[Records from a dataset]
38. "Acyl Coenzyme A Dehydrogenase (Butanoyl Coenzyme A), Mitochondrial" (Ovary_ACOAD1fm), EC 1.3.3.6, 1.3.8.1, 1.3.8.7, 1.3.99.-, 1.3.99.3
   FAD + Butyryl-CoA → Crotonoyl-CoA + FADH  (mitochondrion)
   Genes: ACAD10 or ACADSB or ACADS or ACADM or ACAD11 or ACAD8 or ACAD9
   KEGG R01175; MetaNetX MNXR95302

39. "3-Hydroxybutyryl Coenzyme A Dehydratase, Mitochondrial" (Ovary_3HBCDm), EC 4.2.1.55
   H2O + Crotonoyl-CoA ⇌ 3-Hydroxybutyryl-CoA  (mitochondrion)
   Genes: ECHDC2
   MetaNetX MNXR94890

40. "3-Hydroxybutyryl Coenzyme A Dehydratase, Mitochondrial" (Uterus_3HBCDm), EC 4.2.1.55
   H2O + Crotonoyl-CoA ⇌ 3-Hydroxybutyryl-CoA  (mitochondrion)
   Genes: ECHDC2
   MetaNetX MNXR94890

41. (R)-3-Hydroxybutanoate:NAD+ Oxidoreductase (Uterus_BDHm), EC 1.1.1.30
   NAD + (R)-3-Hydroxybutyric acid ⇌ Hydrogen Ion + NADH + Acetoacetic acid  (mitochondrion)
   Genes: BDH1 or BDH1 or BDH1
   KEGG R01361; MetaNetX MNXR96232

42. "Acyl Coenzyme A Dehydrogenase (Butanoyl Coenzyme A), Mitochondrial" (Breast_ACOAD1fm), EC 1.3.3.6, 1.3.8.1, 1.3.8.7, 1.3.99.-, 1.3.99.3
   FAD + Butyryl-CoA → Crotonoyl-CoA + FADH  (mitochondrion)
   Genes: ACAD10 or ACADSB or ACADS or ACADM or ACAD11 or ACAD8 or ACAD9
   KEGG R01175; MetaNetX MNXR95302

43. "3-Hydroxybutyryl Coenzyme A Dehydratase, Mitochondrial" (Breast_3HBCDm), EC 4.2.1.55
   H2O + Crotonoyl-CoA ⇌ 3-Hydroxybutyryl-CoA  (mitochondrion)
   Genes: ECHDC2
   MetaNetX MNXR94890

44. (R)-3-Hydroxybutanoate:NAD+ Oxidoreductase (Breast_BDHm), EC 1.1.1.30
   NAD + (R)-3-Hydroxybutyric acid ⇌ Hydrogen Ion + NADH + Acetoacetic acid  (mitochondrion)
   Genes: BDH1 or BDH1 or BDH1
   KEGG R01361; MetaNetX MNXR96232

45. "3-Hydroxybutyryl Coenzyme A Dehydratase, Mitochondrial" (Cervix_3HBCDm), EC 4.2.1.55
   H2O + Crotonoyl-CoA ⇌ 3-Hydroxybutyryl-CoA  (mitochondrion)
   Genes: ECHDC2
   MetaNetX MNXR94890

46. (R)-3-Hydroxybutanoate:NAD+ Oxidoreductase (Cervix_BDHm), EC 1.1.1.30
   NAD + (R)-3-Hydroxybutyric acid ⇌ Hydrogen Ion + NADH + Acetoacetic acid  (mitochondrion)
   Genes: BDH1 or BDH1 or BDH1
   KEGG R01361; MetaNetX MNXR96232

47. "3-Hydroxybutyryl Coenzyme A Dehydratase, Mitochondrial" (Bcells_3HBCDm), EC 4.2.1.55
   H2O + Crotonoyl-CoA ⇌ 3-Hydroxybutyryl-CoA  (mitochondrion)
   Genes: ECHDC2
   MetaNetX MNXR94890

48. "Acyl Coenzyme A Dehydrogenase (Butanoyl Coenzyme A), Mitochondrial" (CD4Tcells_ACOAD1fm), EC 1.3.3.6, 1.3.8.1, 1.3.8.7, 1.3.99.-, 1.3.99.3
   FAD + Butyryl-CoA → Crotonoyl-CoA + FADH  (mitochondrion)
   Genes: ACAD10 or ACADSB or ACADS or ACADM or ACAD11 or ACAD8 or ACAD9
   KEGG R01175; MetaNetX MNXR95302

49. "3-Hydroxybutyryl Coenzyme A Dehydratase, Mitochondrial" (CD4Tcells_3HBCDm), EC 4.2.1.55
   H2O + Crotonoyl-CoA ⇌ 3-Hydroxybutyryl-CoA  (mitochondrion)
   Genes: ECHDC2
   MetaNetX MNXR94890

50. "3-Hydroxybutyryl Coenzyme A Dehydratase, Mitochondrial" (Nkcells_3HBCDm), EC 4.2.1.55
   H2O + Crotonoyl-CoA ⇌ 3-Hydroxybutyryl-CoA  (mitochondrion)
   Genes: ECHDC2
   MetaNetX MNXR94890

51. "3-Hydroxybutyryl Coenzyme A Dehydratase, Mitochondrial" (Monocyte_3HBCDm), EC 4.2.1.55
   H2O + Crotonoyl-CoA ⇌ 3-Hydroxybutyryl-CoA  (mitochondrion)
   Genes: ECHDC2
   MetaNetX MNXR94890

52. "Acyl Coenzyme A Dehydrogenase (Butanoyl Coenzyme A), Mitochondrial" (Urinarybladder_ACOAD1fm), EC 1.3.3.6, 1.3.8.1, 1.3.8.7, 1.3.99.-, 1.3.99.3
   FAD + Butyryl-CoA → Crotonoyl-CoA + FADH  (mitochondrion)
   Genes: ACAD10 or ACADSB or ACADS or ACADM or ACAD11 or ACAD8 or ACAD9
   KEGG R01175; MetaNetX MNXR95302

53. "3-Hydroxybutyryl Coenzyme A Dehydratase, Mitochondrial" (Urinarybladder_3HBCDm), EC 4.2.1.55
   H2O + Crotonoyl-CoA ⇌ 3-Hydroxybutyryl-CoA  (mitochondrion)
   Genes: ECHDC2
   MetaNetX MNXR94890

54. "Acyl Coenzyme A Dehydrogenase (Butanoyl Coenzyme A), Mitochondrial" (Pthyroidgland_ACOAD1fm), EC 1.3.3.6, 1.3.8.1, 1.3.8.7, 1.3.99.-, 1.3.99.3
   FAD + Butyryl-CoA → Crotonoyl-CoA + FADH  (mitochondrion)
   Genes: ACAD10 or ACADSB or ACADS or ACADM or ACAD11 or ACAD8 or ACAD9
   KEGG R01175; MetaNetX MNXR95302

= PROBLEM TO SOLVE =
Every entry is to be restated word for word, with nothing dropped.

= ANSWER TO THIS PROBLEM =
38. "Acyl Coenzyme A Dehydrogenase (Butanoyl Coenzyme A), Mitochondrial" (Ovary_ACOAD1fm), EC 1.3.3.6, 1.3.8.1, 1.3.8.7, 1.3.99.-, 1.3.99.3
   FAD + Butyryl-CoA → Crotonoyl-CoA + FADH  (mitochondrion)
   Genes: ACAD10 or ACADSB or ACADS or ACADM or ACAD11 or ACAD8 or ACAD9
   KEGG R01175; MetaNetX MNXR95302

39. "3-Hydroxybutyryl Coenzyme A Dehydratase, Mitochondrial" (Ovary_3HBCDm), EC 4.2.1.55
   H2O + Crotonoyl-CoA ⇌ 3-Hydroxybutyryl-CoA  (mitochondrion)
   Genes: ECHDC2
   MetaNetX MNXR94890

40. "3-Hydroxybutyryl Coenzyme A Dehydratase, Mitochondrial" (Uterus_3HBCDm), EC 4.2.1.55
   H2O + Crotonoyl-CoA ⇌ 3-Hydroxybutyryl-CoA  (mitochondrion)
   Genes: ECHDC2
   MetaNetX MNXR94890

41. (R)-3-Hydroxybutanoate:NAD+ Oxidoreductase (Uterus_BDHm), EC 1.1.1.30
   NAD + (R)-3-Hydroxybutyric acid ⇌ Hydrogen Ion + NADH + Acetoacetic acid  (mitochondrion)
   Genes: BDH1 or BDH1 or BDH1
   KEGG R01361; MetaNetX MNXR96232

42. "Acyl Coenzyme A Dehydrogenase (Butanoyl Coenzyme A), Mitochondrial" (Breast_ACOAD1fm), EC 1.3.3.6, 1.3.8.1, 1.3.8.7, 1.3.99.-, 1.3.99.3
   FAD + Butyryl-CoA → Crotonoyl-CoA + FADH  (mitochondrion)
   Genes: ACAD10 or ACADSB or ACADS or ACADM or ACAD11 or ACAD8 or ACAD9
   KEGG R01175; MetaNetX MNXR95302

43. "3-Hydroxybutyryl Coenzyme A Dehydratase, Mitochondrial" (Breast_3HBCDm), EC 4.2.1.55
   H2O + Crotonoyl-CoA ⇌ 3-Hydroxybutyryl-CoA  (mitochondrion)
   Genes: ECHDC2
   MetaNetX MNXR94890

44. (R)-3-Hydroxybutanoate:NAD+ Oxidoreductase (Breast_BDHm), EC 1.1.1.30
   NAD + (R)-3-Hydroxybutyric acid ⇌ Hydrogen Ion + NADH + Acetoacetic acid  (mitochondrion)
   Genes: BDH1 or BDH1 or BDH1
   KEGG R01361; MetaNetX MNXR96232

45. "3-Hydroxybutyryl Coenzyme A Dehydratase, Mitochondrial" (Cervix_3HBCDm), EC 4.2.1.55
   H2O + Crotonoyl-CoA ⇌ 3-Hydroxybutyryl-CoA  (mitochondrion)
   Genes: ECHDC2
   MetaNetX MNXR94890

46. (R)-3-Hydroxybutanoate:NAD+ Oxidoreductase (Cervix_BDHm), EC 1.1.1.30
   NAD + (R)-3-Hydroxybutyric acid ⇌ Hydrogen Ion + NADH + Acetoacetic acid  (mitochondrion)
   Genes: BDH1 or BDH1 or BDH1
   KEGG R01361; MetaNetX MNXR96232

47. "3-Hydroxybutyryl Coenzyme A Dehydratase, Mitochondrial" (Bcells_3HBCDm), EC 4.2.1.55
   H2O + Crotonoyl-CoA ⇌ 3-Hydroxybutyryl-CoA  (mitochondrion)
   Genes: ECHDC2
   MetaNetX MNXR94890

48. "Acyl Coenzyme A Dehydrogenase (Butanoyl Coenzyme A), Mitochondrial" (CD4Tcells_ACOAD1fm), EC 1.3.3.6, 1.3.8.1, 1.3.8.7, 1.3.99.-, 1.3.99.3
   FAD + Butyryl-CoA → Crotonoyl-CoA + FADH  (mitochondrion)
   Genes: ACAD10 or ACADSB or ACADS or ACADM or ACAD11 or ACAD8 or ACAD9
   KEGG R01175; MetaNetX MNXR95302

49. "3-Hydroxybutyryl Coenzyme A Dehydratase, Mitochondrial" (CD4Tcells_3HBCDm), EC 4.2.1.55
   H2O + Crotonoyl-CoA ⇌ 3-Hydroxybutyryl-CoA  (mitochondrion)
   Genes: ECHDC2
   MetaNetX MNXR94890

50. "3-Hydroxybutyryl Coenzyme A Dehydratase, Mitochondrial" (Nkcells_3HBCDm), EC 4.2.1.55
   H2O + Crotonoyl-CoA ⇌ 3-Hydroxybutyryl-CoA  (mitochondrion)
   Genes: ECHDC2
   MetaNetX MNXR94890

51. "3-Hydroxybutyryl Coenzyme A Dehydratase, Mitochondrial" (Monocyte_3HBCDm), EC 4.2.1.55
   H2O + Crotonoyl-CoA ⇌ 3-Hydroxybutyryl-CoA  (mitochondrion)
   Genes: ECHDC2
   MetaNetX MNXR94890

52. "Acyl Coenzyme A Dehydrogenase (Butanoyl Coenzyme A), Mitochondrial" (Urinarybladder_ACOAD1fm), EC 1.3.3.6, 1.3.8.1, 1.3.8.7, 1.3.99.-, 1.3.99.3
   FAD + Butyryl-CoA → Crotonoyl-CoA + FADH  (mitochondrion)
   Genes: ACAD10 or ACADSB or ACADS or ACADM or ACAD11 or ACAD8 or ACAD9
   KEGG R01175; MetaNetX MNXR95302

53. "3-Hydroxybutyryl Coenzyme A Dehydratase, Mitochondrial" (Urinarybladder_3HBCDm), EC 4.2.1.55
   H2O + Crotonoyl-CoA ⇌ 3-Hydroxybutyryl-CoA  (mitochondrion)
   Genes: ECHDC2
   MetaNetX MNXR94890

54. "Acyl Coenzyme A Dehydrogenase (Butanoyl Coenzyme A), Mitochondrial" (Pthyroidgland_ACOAD1fm), EC 1.3.3.6, 1.3.8.1, 1.3.8.7, 1.3.99.-, 1.3.99.3
   FAD + Butyryl-CoA → Crotonoyl-CoA + FADH  (mitochondrion)
   Genes: ACAD10 or ACADSB or ACADS or ACADM or ACAD11 or ACAD8 or ACAD9
   KEGG R01175; MetaNetX MNXR95302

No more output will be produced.